Arts & International Affairs: Vol. 3, No. 2, Summer/Autumn 2018 | Page 31
ARTS & INTERNATIONAL AFFAIRS
We aimed to expose how in most media-centred narratives, the participants in humanitarian
songs shrug off the political and ethical questions resulting from their participation.
They create an impression of fraternal action which harms the historical understanding
of conflicts and make difficult the establishment of sustainable political and
economic solutions for the affected populations. The effectiveness of these humanitarian
musical “dispositifs” 7 is dependent on transforming political issues into moral issues, hiding
the historical and geopolitical depth of the problems, and rendering the humanitarian
intentions immune to attack, since they are deemed to be morally good, necessary,
and urgent (Velasco-Pufleau 2014). Overall, we wanted to provide to people watching
and listening to our video installation with elements to develop their critical thinking associating
and dissociating the images, sounds, gestures, discourses, and staged emotions
contained in the videos.
From the Politics of Pity to Collective Emancipation
Humanitarian songs, and TV imagery of famine and death which accompanied
their video clips, victimised and misrepresented African populations. They transform
the donor public’s view of humanitarian action, armed conflicts, health crises,
and environmental disasters from a political one to a moral one. In doing so, humanitarian
songs’ narratives of suffering deploy a fiction depicting the “victims” as powerless
subjects of neoliberal charity, in which solidarity is “a matter of consumerist choice”

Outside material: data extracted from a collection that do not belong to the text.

GO term: intracellular calcium ion homeostasis
Species: Canis lupus familiaris
Database: Gene Ontology annotations
Description: A homeostatic process involved in the maintenance of a steady state level of calcium ions within a cell.
Identifier: GO:0006874
Synonyms: cellular calcium ion homeostasis
Parent terms: is a intracellular monoatomic cation homeostasis; is a calcium ion homeostasis
Child terms with annotated genes: Golgi calcium ion homeostasis (1); endoplasmic reticulum calcium ion homeostasis (12); regulation of cytosolic calcium ion concentration (43); mitochondrial calcium ion homeostasis (18)
Aspect: biological process
Evidence codes: IBA biological aspect of ancestor; IEA electronic annotation; ISS sequence or structural similarity

Genes annotated directly (6):
- ATP2A2 (ATPase sarcoplasmic/endoplasmic reticulum Ca2+ transporting 2): involved in, IBA
- CCL3 (chemokine (C-C motif) ligand 3): involved in, ISS
- EDN3 (endothelin 3): involved in, IEA; IBA
- PLN (phospholamban): involved in, ISS; IEA
- PTH (parathyroid hormone): involved in, IEA; IBA
- STIM2 (stromal interaction molecule 2): involved in, IEA; IBA

Genes annotated directly: involved in, IBA; IEA (16):
- ATP13A2 (ATPase cation transporting 13A2)
- ATP13A4 (ATPase 13A4)
- ATP13A5 (ATPase 13A5)
- CHERP (calcium homeostasis endoplasmic reticulum protein)
- DHRS7C (dehydrogenase/reductase 7C)
- EDN1 (endothelin 1)
- EDN2 (endothelin 2)
- PTH1R (parathyroid hormone 1 receptor)
- SLC24A2 (solute carrier family 24 member 2)
- SLC24A3 (solute carrier family 24 member 3)
- SLC24A4 (solute carrier family 24 member 4)
- SLC24A5 (solute carrier family 24 member 5)
- SLC8A3 (solute carrier family 8 member A3)
- STC1 (stanniocalcin 1)
- STC2 (stanniocalcin 2)
- TMEM203 (transmembrane protein 203)

Genes annotated directly: involved in, IEA (39):
CDH5 CASQ2 ATP2B1 SLC30A1 VPS54 DRD4 TRPV4 CD40 SLC24A1 HTR2C RYR2 HTR2B STIM1 TMCO1 TPCN2 DRD3 CALB2 SLC8B1 TRPA1 EDNRA ATP2B2 CCR1 SPPL2C RYR1 ATP1B1
ATP13A3 GCM2 CASR RYR3 RMDN3 STOML2 ATP2B4 PKHD1 ATP2C1 CCL8 ATP2B3 VAPB ATP13A1 NPPC

Further genes annotated to more specific terms (65):
- TRPC3 (transient receptor potential cation channel subfamily C member 3)
- KCNH1 (potassium voltage-gated channel subfamily H member 1)
- SYNPO (synaptopodin)
- MICU3 (mitochondrial calcium uptake family member 3)
- PACS2 (phosphofurin acidic cluster sorting protein 2)
- HCRTR1 (hypocretin receptor 1)
- C19orf12
- TSPOAP1 (TSPO associated protein 1)
- SV2B (synaptic vesicle glycoprotein 2B)
- CRSP-4 (calcitonin receptor-stimulating peptide 4)
- SLC8A1 (solute carrier family 8 member A1)
- TRPC6 (transient receptor potential cation channel subfamily C member 6)
- SLC35G1 (solute carrier family 35 member G1)
- MAIP1 (matrix AAA peptidase interacting protein 1)
- SCGN (secretagogin, EF-hand calcium binding protein)
- SMDT1 (single-pass membrane protein with aspartate rich tail 1)
- THADA (THADA armadillo repeat containing)
- CRSP-3 (calcitonin receptor-stimulating peptide 3)
- CACNA1A (calcium voltage-gated channel subunit alpha1 A)
- MCUR1 (mitochondrial calcium uniporter regulator 1)
- CAV2 (caveolin 2)
- HCRTR2 (hypocretin receptor 2)
- CDH23 (cadherin related 23)
- DMTN (dematin actin binding protein)
- KCTD17 (potassium channel tetramerization domain containing 17)
- TRPC2 (transient receptor potential cation channel subfamily C member 2)
- MCU (mitochondrial calcium uniporter)
- CAV1 (caveolin 1)
- KCNK16 (potassium two pore domain channel subfamily K member 16)
- F2 (coagulation factor II, thrombin)
- CALCA (calcitonin related polypeptide alpha)
- PDZD8 (PDZ domain containing 8)
- TMEM178A (transmembrane protein 178A)
- MCUB (mitochondrial calcium uniporter dominant negative subunit beta)
- SELENOK (selenoprotein K)
- SLC25A23 (solute carrier family 25 member 23)
- CALCB (calcitonin-related polypeptide beta)
- TUNAR
- MICU1 (mitochondrial calcium uptake 1)
- ANXA6 (annexin A6)
- FATE1 (fetal and adult testis expressed 1)
- PSEN1 (presenilin 1)
- HRC (histidine rich calcium binding protein)
- BAK1 (BCL2 antagonist/killer 1)
- TMEM165 (transmembrane protein 165)
- CALB1 (calbindin 1)
- HERPUD1 (homocysteine inducible ER protein with ubiquitin like domain 1)
- CRSP-2 (calcitonin receptor-stimulating peptide-2)
- TGM2 (transglutaminase 2)
- LETM1 (leucine zipper and EF-hand containing transmembrane protein 1)
- WNT5A (Wnt family member 5A)
- TRPC1 (transient receptor potential cation channel subfamily C member 1)
- AFG3L2 (AFG3 like matrix AAA peptidase subunit 2)
- MICU2 (mitochondrial calcium uptake 2)
- TMEM64 (transmembrane protein 64)
- A0A8I3MUS1
- CACNA1D (calcium voltage-gated channel subunit alpha1 D)
- CCDC47 (coiled-coil domain containing 47)
- TRPC7 (transient receptor potential cation channel subfamily C member 7)
- TRPC4 (transient receptor potential cation channel subfamily C member 4)
- CACNB2 (calcium voltage-gated channel auxiliary subunit beta 2)
- GRID2IP (Grid2 interacting protein)
- CAV3 (caveolin 3)
- ASPH (aspartate beta-hydroxylase)
- TRPC5 (transient receptor potential cation channel subfamily C member 5)
FJX1, PCOLCE2, COL13A1, NEBL, MCL1, FGG, CYP7B1, VLDLR, SLC11A2, DDC, IL4, MEG3, SERPINA1, MACROH2A1, SLC22A5, UNG, KCNAB1, UGT2B7, TMOD1, SFRP4, PSMD7, TOB2, ATP2A3, CTPS2, CDS1,
AQP5, TCEA3, PALMD, PURA, INTS6, B3GNT2, DSG2, PBLD, PPAN, WDR4, MEN1, SAMHD1, PDCD2, NPR2, RFTN1, TREM2, HSF1, PPARGC1A, ZFHX4, UQCRH, CMA1, ABHD1, ATP1B2, GRHPR, ETNPPL,
TYK2, ABCD2, CDK16, DAO, RIPK4, DLEU2, CD3G, SLC44A1, FOXD1, CNBP, SRSF11, OGFRL1, PTPRZ1, PDGFRL, FGF13, RCC1, CAPZB, ALDH8A1, BSPRY, RUVBL1, DEGS1, WNT3A, AP1G1, CYP24A1, CREB5,
EPAS1, SAP18, RPS11, TLE1, FGB, PTBP3, STS, HES1, AKR7A3, TRAIP, TIMP4, CKAP2L, SLC25A27, PLXDC2, GSN, ADORA2A, ZBP1, MMP16, PAPSS1, GRM2, JDP2, GPM6B, WNT7A, RAD51B, DPT,
ETF1, EHBP1, RBBP7, SEMA3B, SEPTIN11, ABCE1, ITM2B, ZMIZ1, BCL6B, ARHGAP22, NEK4, PAFAH1B3, GRIK2, RCN2, VASN, ASRGL1, MAPK4, PIPOX, CRIM1, PALM2AKAP2, FOXO1, IL2RA, PLIN2, ZNF274, TIMMDC1,
TOPAZ1, RUFY4, TGM6, TTLL13, DMRTC1B, OXLD1, ATF2, PDP2, CMPK1, DSCC1, VAMP1, THPO, PIM3, LHX2, PPID, FGR, REV3L, TRIM28, PCYT1A, GALNT10, REEP5, FCGRT, RNF13, GTF2I, QPCT,
PLD3, MYBBP1A, PSMD6, GALNT3, NPTX2, SERPINF2, TENT5C, NDUFS5, OCLN, FOXC1, PAPOLA, CLDN11, MEIS2, APBB2, ELK3, C3orf70, ALDH7A1, UBE2QL1, PPP6R1, ARG2, DNAJB9, UGT1A8, IFRD1, GCGR, COX7A1,
SKA1, FGA, MAGI1, MSMB, UOX, CYP2R1, KCNB1, SELPLG, LRP4, FAM111A, CPM, RHO, IFI44L, ZC3HAV1, PTPN13, AMIGO2, PIK3C2A, GNAT1, GFPT1, FILIP1L, RBM14, PELO, EHD1, FRMD4B, BCL11A,
GABRG2, FDPS, DIO2, GGT1, GSS, RAPH1, GIPC2, ACTA2, RSRC2, RPS24, CD81, DEFB1, GPM6A, SYT1, BEX3, SLC31A2, ARL4A, PMM1, PUS1, BCAT2, TFR2, EEF2, SEC31A, TIMM17A, RHOBTB3,
RAB32, MYO5B, FAM13A, BID, INSR, CXCL8, CDKN1C, MAPK9, CYP3A7, NFYA, CYB5A, GDPD3, TNFRSF12A, MAPKAPK3, RBMX, HIBCH, KLF11, ACOT4, ADAM19, RFC2, PPIC, CTBP2, PXMP2, CPOX, GALNT1,
NRGN, NDUFA3, FBXO9, HES5, CPNE8, OSBPL1A, RAI14, LAMA4, TAP2, PREP, PRRX1, ARL4C, SLC39A6, CCL3, PPP1R1A, COLEC12, NARS1, GDPGP1, GCH1, FGFR1, ITPRID1, NLRP2, PCDHA8, CCDC175, MLIP,
GALNT14, IQSEC3, PLPPR3, DCDC1, PDZD9, TSGA13, MAGEB16, GGNBP1, TMPRSS11A, MAMSTR, ARHGEF38, PLEKHD1, TMEM179, XKR7, POM121L2, C1QC, LYZ, CENPI, CAPNS1, PDE2A, RCN1, TAX1BP3, POLQ, VAMP2, DRC10,
MCF2L, MARCO, LAMB2, SLC25A30, ZP1, CD34, DHRS9, IFI6, RAB20, AQP3, FETUB, TNNI2, UCK2, RBM20, L3MBTL1, SOHLH1, LIX1, SSTR3, ARHGAP29, STIL, PLAC8, S100A13, ALAD, SULT1C2, CD3D,
CSNK2B, LYPLA1, FGFR2, SEMA5A, EDEM1, SERP1, MAPRE1, INA, MACF1, ATXN1, GJA4, AKAP1, S1PR3, MYOF, ST3GAL6, C6, ANTXR1, GALM, OGN, CRYM, BCL2L1, NR1H4, RELA, CENPK, KNTC1,
RANGAP1, CD82, ATP1A3, GPC3, VSNL1, NEK6, PGM3, ANGPTL2, TPR, VAMP8, NUDT4, TEF, PIGR, ATP6V1B2, ACP3, SRPX, NGEF, RAB3D, SORBS2, NECTIN3, CARHSP1, RABGGTB, CENPU, PAK2, THBS4,
PRDX2, IRF1, KLF6, OIP5, TYRO3, KCTD12, CD53, DHX9, HMGCL, OAS1, ESM1, N4BP2L1, TMED2, PRNP, TANK, PPP1R3B, SPARC, IMPA1, PSMA6, GSPT1, RNPEP, ZYX, HOPX, UBE2L3, F13A1,
PRKAR1A, SARDH, LBH, RRBP1, BST2, WDHD1, PPRC1, LAMA2, CCDC83, SNHG14, CCDC70, GBX1, MBOAT4, FRMPD4, MRGPRX2, TSPEAR, TNIP3, KSR2, LILRA6, CREBBP, ACER1, DNAJB8, ETFBKMT, SETD3, CES2,
NSF, GNA12, MRPS21, ANXA7, NPIPB3, ESCO2, SPTLC2, SGK2, GALE, CD151, PLB1, WNK3, SSR1, SSR3, JMJD6, MID1IP1, MARCKSL1, CRYL1, CRY1, SUMO1, SPATA3, TSLP, DDX21, FBXW4, BCL7B,
CCDC43, GLT8D2, ADAMTS19, LONRF2, PDGFRB, SAA2, TCN2, CLEC7A, ECM1, GATA1, RPL5, APOM, ICAM1, CDK5R1, SMO, RDH11, SPRY4, ELOVL3, EEF1A2, SERPINI1, MTHFD1L, PKP2, LY86, CLIP1, HSPA9,
PPM1A, TMEM37, TSKU, KCNK1, CDH17, ARRB1, OXCT1, LMO7, SRSF3, CYC1, SULF1, APRT, EI24, CRELD2, TCF3, PLCE1, TJP2, CCT6A, SLCO3A1, TYROBP, EFHD1, DKK3, FLNC, TRIB2, MANF,
ATP2A1, DAXX, KLKB1, HEPH, RPS6KA2, PSIP1, COX7C, RPS15, PNPLA3, PLA2G4A, ERCC6L, CASP6, KCNQ2, EVI2A, XRCC6, USP14, PSMC1, ARID1A, HNRNPA3, CREG1, SLC6A13, SLC13A2, RBM39, IMPDH2, NBL1,
PPAT, RECK, NNMT, FCRL5, CCL5, POMC, RPN2, ITGAD, PLA2G2E, BBOX1, SLC4A5, SMIM1, TBATA, MYRFL, LRRC55, NANOS2, CLEC12B, CPNE9, SCRT2, BOLA2, DSCAM, ACTRT2, ITGA7, HOXD4, HDAC4,
3'-5'-DNA exonuclease activity
Saccharomyces cerevisiae S288C, Gene Ontology annotations

Catalysis of the sequential cleavage of mononucleotides from a free 3' terminus of a DNA molecule.

Identifier: GO:0008296
Synonyms: 3'-5' exodeoxyribonuclease activity; 3'-5'-exodeoxyribonuclease activity
Parent terms: is a 3'-5' exonuclease activity; is a DNA exonuclease activity, producing 5'-phosphomonoesters
Child terms with annotated genes: single-stranded DNA 3'-5' DNA exonuclease activity (6); double-stranded DNA 3'-5' DNA exonuclease activity (2)
Aspect: molecular function
Evidence codes: IBA biological aspect of ancestor; IDA direct assay; IEA electronic annotation; IMP mutant phenotype; TAS traceable author statement

Genes annotated directly (4):
- APN1 (DNA-(apurinic or apyrimidinic site) lyase APN1): enables, IDA PMID:12767225
- MRE11 (MRX complex nuclease subunit): enables, IMP PMID:22002605; TAS; IEA
- POL3 (DNA-directed DNA polymerase delta POL3): enables, IMP PMID:1648480; IBA
- YBL055C (3'-5'-exodeoxyribonuclease): enables, IDA PMID:15657035; IBA

Further genes annotated to more specific terms (7):
- POL32 (DNA polymerase delta subunit POL32)
- MIP1 (DNA-directed DNA polymerase gamma MIP1)
- APN2 (DNA-(apurinic or apyrimidinic site) lyase APN2)
- DPB4 (DNA polymerase epsilon noncatalytic subunit)
- DPB3 (DNA polymerase epsilon noncatalytic subunit)
- POL31 (DNA-directed DNA polymerase delta subunit POL31)
- POL2 (DNA polymerase epsilon catalytic subunit)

(Chouliaraki 2013:188). This humanitarian individualism adopts the logic of capitalist
economy, “the principles of the established ‘Western’ order” (Badiou 2002:5). To end
suffering, all we should and can do is buy songs. As Geldof cynically asserts, “it really
doesn’t matter if you don’t like this song ... what you have to do is buy this thing” (quoted
in Jeffries 2014). In sum, humanitarian songs’ narratives contributed to the development
of a politics of pity cut off from social justice, as Luc Boltanski points out:
The development of a politics of pity thus assumes two classes which are not unequal
by reference to merit, as in the problematic of justice, but solely by reference to luck. ...
For a politics of pity, the urgency of the action needing to be taken to bring an end to the
suffering invoked always prevails over considerations of justice. From such a perspective
it is only in a world from which suffering has been banished that justice could enforce its
rights (Boltanski 1999:5).
Humanitarian songs have enabled the development of a politics of pity in the public
sphere and international relations. After the collapse of the communist regimes in the
East, humanitarianism became a means of action to transform the world “here and now”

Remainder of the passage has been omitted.